= EXERCISE OBJECTIVE =
For the listing below, return the line containing "RE1901 | h2o", the line containing "RE3050 | h2o", and all lines in between, exactly as written and nothing else.

START INFORMATION

One subsystem of reduced_model_S3 (LewisLabUCSD/iCHO3K), a genome-scale metabolic model of an organism or community that the file does not name: 14 reactions and 27 genes.

reaction | equation | compartment | EC | gene rule | PMID
NADP-Retinol Dehydrogenase | NADP+ + all-trans-retinol => H+ + NADPH + all-trans-retinal | endoplasmic reticulum | - | Rdh11 or Dhrs9 or Rdh8 or Rdh10 or Rdh12 or Dhrs3 | -
RE2651 | all-trans-retinal <=> cis-9-retinal | endoplasmic reticulum | - | - | -
RE1901 | h2o + NAD+ + cis-9-retinal <=> 2 H+ + NADH + 9-cis-retinoate | endoplasmic reticulum | - | - | -
RE2658 | retinoate <=> 9-cis-retinoate | endoplasmic reticulum | - | - | -
Alcohol Dehydrogenase | NAD+ + all-trans-retinol => H+ + NADH + all-trans-retinal | endoplasmic reticulum | - | LOC100762147 or Rdh5 or Adhfe1 or LOC100760372 or LOC100767061 or Adh7 or Adh5 or LOC100767633 | -
13-cis-retinoic acid isomerase | retinoate <=> 13-cis-retinoate | cytosol | - | LOC100766772 or Gstp1 | -
RE1903 | h2o + NAD+ + cis-13-retinal <=> 2 H+ + NADH + 13-cis-retinoate | endoplasmic reticulum | - | - | -
RE3050 | h2o + NAD+ + cis-13-retinal <=> 2 H+ + NADH + retinoate | endoplasmic reticulum | - | - | -
HMR_6701 | o2 + H+ + NADPH + retinoate => h2o + NADP+ + 4 hydroxy retinoic acid | endoplasmic reticulum | - | LOC100755549 | -
Glucuronosyltransferase | udp-d-glucuronate + 4 hydroxy retinoic acid => H+ + udp c9h11n2o12p2 + rac-4-hydroxy-4-o-(beta-d-glucuronide)-all-trans-retinoate | endoplasmic reticulum | - | LOC100762673 or LOC100751325 or LOC100755423 or LOC100763538 or LOC100762963 or LOC100763430 | -
Lecithin retinol acyltransferase (11-cis) | phosphatidylcholine + 11-cis-retinol => lysophosphatidylcholine + fatty acid 11-cis-retinol | cytosol | - | Lrat or Awat2 or Dgat1 | -
retinyl ester hydrolase (11-cis) | h2o + fatty acid 11-cis-retinol => H+ + r total 2 position + 11-cis-retinol | cytosol | - | Rpe65 | -
Lecithin retinol acyltransferase (9-cis) | phosphatidylcholine + 9-cis-retinol => lysophosphatidylcholine + fatty acid 9-cis-retinol | cytosol | - | Awat2 or Dgat1 | -
retinyl ester hydrolase (9-cis) | h2o + fatty acid 9-cis-retinol => H+ + r total 2 position + 9-cis-retinol | cytosol | - | Rpe65 | -

Genes: Rdh11, Dhrs9, Rdh8, Rdh10, Rdh12, Dhrs3, LOC100762147, Rdh5, Adhfe1, LOC100760372, LOC100767061, Adh7, Adh5, LOC100767633, LOC100755549, LOC100762673, LOC100751325, LOC100755423, LOC100763538, LOC100762963, LOC100763430, Lrat, Awat2, Dgat1, LOC100766772, Gstp1, Rpe65

Subsystem: VITAMIN A METABOLISM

END INFORMATION

= YOUR RESPONSE =
RE1901 | h2o + NAD+ + cis-9-retinal <=> 2 H+ + NADH + 9-cis-retinoate | endoplasmic reticulum | - | - | -
RE2658 | retinoate <=> 9-cis-retinoate | endoplasmic reticulum | - | - | -
Alcohol Dehydrogenase | NAD+ + all-trans-retinol => H+ + NADH + all-trans-retinal | endoplasmic reticulum | - | LOC100762147 or Rdh5 or Adhfe1 or LOC100760372 or LOC100767061 or Adh7 or Adh5 or LOC100767633 | -
13-cis-retinoic acid isomerase | retinoate <=> 13-cis-retinoate | cytosol | - | LOC100766772 or Gstp1 | -
RE1903 | h2o + NAD+ + cis-13-retinal <=> 2 H+ + NADH + 13-cis-retinoate | endoplasmic reticulum | - | - | -
RE3050 | h2o + NAD+ + cis-13-retinal <=> 2 H+ + NADH + retinoate | endoplasmic reticulum | - | - | -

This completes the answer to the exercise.